Of course, this is irrelevant. If a listener, no matter how "poor" his hearing is, can distinguish that it's a hifi playing, as compared to live acoustic sound - then his ears are doing a good enough job ... ^_^.

 

Can you please stop for a moment and read up on MES? You are describing sound inside your head which befits MES symptoms.

 

Everything you have written here is pointing to hearing sound inside your head which you have admitted many times that you let your brain to reconstruct the sound. Perhaps, medically this may not fall under MES but then research on MES is at the infant stage and diagnosis is difficult unless you can absolutely establish that you are hearing sound that doesn't exist outside your head.

 

I always believe that our brain is capable to fill in the gaps based on past exposure.

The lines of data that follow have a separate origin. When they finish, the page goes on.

Glycerone phosphate <=> Methylglyoxal. Glycerone phosphate <=> Methylglyoxal + Orthophosphate (R01016, EC 4.2.3.3). Catalysed by methylglyoxal synthase: WJU16_13750.
L-Serine <=> 5,10-Methylenetetrahydromethanopterin. L-Serine + 5,6,7,8-Tetrahydromethanopterin <=> 5,10-Methylenetetrahydromethanopterin + Glycine + H2O (R09099, EC 2.1.2.1). Catalysed by glycine hydroxymethyltransferase: glyA.
2-Phospho-D-glycerate <=> 3-Phospho-D-glycerate (R01518, EC 5.4.2.12). Catalysed by 2,3-bisphosphoglycerate-independent phosphoglycerate mutase: gpmI (WJU16_14660).
alpha-D-Glucose 6-phosphate <=> beta-D-Fructose 6-phosphate (R02740, EC 5.3.1.9). Catalysed by glucose-6-phosphate isomerase: pgi.
Ethanol <=> Acetaldehyde. Ethanol + NADP+ <=> Acetaldehyde + NADPH + H+ (R00746, EC 1.1.1.2). Catalysed by alcohol dehydrogenase (NADP+): WJU16_25860.
D-Fructose 1-phosphate <=> Glycerone phosphate. D-Fructose 1-phosphate <=> Glycerone phosphate + D-Glyceraldehyde (R02568, EC 4.1.2.13). Catalysed by fructose-bisphosphate aldolase, class II: fbaA.
alpha-D-Glucose <=> beta-D-Glucose (R01602, EC 5.1.3.3). Catalysed by aldose 1-epimerase: WJU16_03860.
D-Glucono-1,5-lactone <=> D-Gluconic acid. D-Glucono-1,5-lactone + H2O <=> D-Gluconic acid (R01519, EC 3.1.1.17). Catalysed by gluconolactonase: WJU16_05595, WJU16_06555.
D-Glucuronate <=> D-Fructuronate (R01482, EC 5.3.1.12). Catalysed by glucuronate isomerase: uxaC.
Pyridoxamine <=> Pyridoxal. Pyridoxamine + H2O + Oxygen <=> Pyridoxal + Ammonia + Hydrogen peroxide (R01710, EC 1.4.3.5). Catalysed by pyridoxamine 5'-phosphate oxidase: pdxH (WJU16_14200).
Pyridoxine <=> Pyridoxal. Pyridoxine + Oxygen <=> Pyridoxal + Hydrogen peroxide (R01711, EC 1.4.3.5). Catalysed by pyridoxamine 5'-phosphate oxidase: pdxH.
L-Homoserine <=> O-Phospho-L-homoserine. ATP + L-Homoserine <=> ADP + O-Phospho-L-homoserine (R01771, EC 2.7.1.39). Catalysed by homoserine kinase: WJU16_02505.
O-Phospho-L-homoserine <=> L-Threonine. O-Phospho-L-homoserine + H2O <=> L-Threonine + Orthophosphate (R01466, EC 4.2.3.1). Catalysed by threonine synthase: thrC (WJU16_02510).
L-Homoserine <=> L-Aspartate 4-semialdehyde. L-Homoserine + NAD+ <=> L-Aspartate 4-semialdehyde + NADH + H+ (R01773, EC 1.1.1.3). Catalysed by homoserine dehydrogenase: WJU16_07170; bifunctional aspartokinase / homoserine dehydrogenase 1: thrA.
L-Homoserine <=> L-Aspartate 4-semialdehyde. L-Homoserine + NADP+ <=> L-Aspartate 4-semialdehyde + NADPH + H+ (R01775, EC 1.1.1.3). Catalysed by homoserine dehydrogenase: WJU16_07170; bifunctional aspartokinase / homoserine dehydrogenase 1: thrA.
L-Homoserine <=> O-Succinyl-L-homoserine. Succinyl-CoA + L-Homoserine <=> CoA + O-Succinyl-L-homoserine (R01777, EC 2.3.1.46). Catalysed by homoserine O-acetyltransferase/O-succinyltransferase: metX (WJU16_00125).
epsilon-Caprolactone <=> 6-Hydroxyhexanoic acid. epsilon-Caprolactone + H2O <=> 6-Hydroxyhexanoic acid (R03751, EC 3.1.1.17). Catalysed by gluconolactonase: WJU16_05595, WJU16_06555.
LL-2,6-Diaminoheptanedioate <=> meso-2,6-Diaminoheptanedioate (R02735, EC 5.1.1.7). Catalysed by diaminopimelate epimerase: dapF (WJU16_23865).
meso-2,6-Diaminoheptanedioate <=> L-Lysine. meso-2,6-Diaminoheptanedioate <=> L-Lysine + CO2 (R00451, EC 4.1.1.20). Catalysed by diaminopimelate decarboxylase: lysA (WJU16_16415).
D-Allose 6-phosphate <=> D-Allulose 6-phosphate (R09030, EC 5.3.1.6). Catalysed by ribose 5-phosphate isomerase B: rpiB.
O-Phospho-L-serine <=> 3-Phosphonooxypyruvate. O-Phospho-L-serine + 2-Oxoglutarate <=> 3-Phosphonooxypyruvate + L-Glutamate (R04173, EC 2.6.1.52). Catalysed by phosphoserine aminotransferase: serC (WJU16_10905).
2,3,4,5-Tetrahydrodipicolinate <=> (2S,4S)-4-Hydroxy-2,3,4,5-tetrahydrodipicolinate. 2,3,4,5-Tetrahydrodipicolinate + NAD+ + H2O <=> (2S,4S)-4-Hydroxy-2,3,4,5-tetrahydrodipicolinate + NADH + H+ (R04198, EC 1.17.1.8). Catalysed by 4-hydroxy-tetrahydrodipicolinate reductase: dapB (WJU16_06795).
2,3,4,5-Tetrahydrodipicolinate <=> (2S,4S)-4-Hydroxy-2,3,4,5-tetrahydrodipicolinate. 2,3,4,5-Tetrahydrodipicolinate + NADP+ + H2O <=> (2S,4S)-4-Hydroxy-2,3,4,5-tetrahydrodipicolinate + NADPH + H+ (R04199, EC 1.17.1.8). Catalysed by 4-hydroxy-tetrahydrodipicolinate reductase: dapB.
Protoanemonin <=> cis-Acetylacrylate. Protoanemonin + H2O <=> cis-Acetylacrylate (R05510, EC 3.1.1.45). Catalysed by carboxymethylenebutenolidase: WJU16_10315.
cis-4-Carboxymethylenebut-2-en-4-olide <=> 2-Maleylacetate. cis-4-Carboxymethylenebut-2-en-4-olide + H2O <=> 2-Maleylacetate (R03893, EC 3.1.1.45). Catalysed by carboxymethylenebutenolidase: WJU16_10315.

I have experienced it where I couldn't hear the obvious fault. The Swedish experience probably would fall in this category. Most recordists and musicians do perceive satisfaction with their own recordings despite the inherent flaws because they can reconstruct the actual music in their head. This what makes this hobby to be very subjective. I cannot tell what and how a sound is reconstructed inside your head. 

 

New researches suggest that constant sound such as whitenoise, airplane jet noise or fan noise can trigger MES episode where you can hear beautiful music inside your head. Medication, past illness or alcohol can trigger this condition too. Some are so good with it where they can tune what music they want to hear inside their head.

 

Ask yourself whether there could be remotely a possibility that when you are saying that your brain could reconstruct the sound inside your head it fits MES description?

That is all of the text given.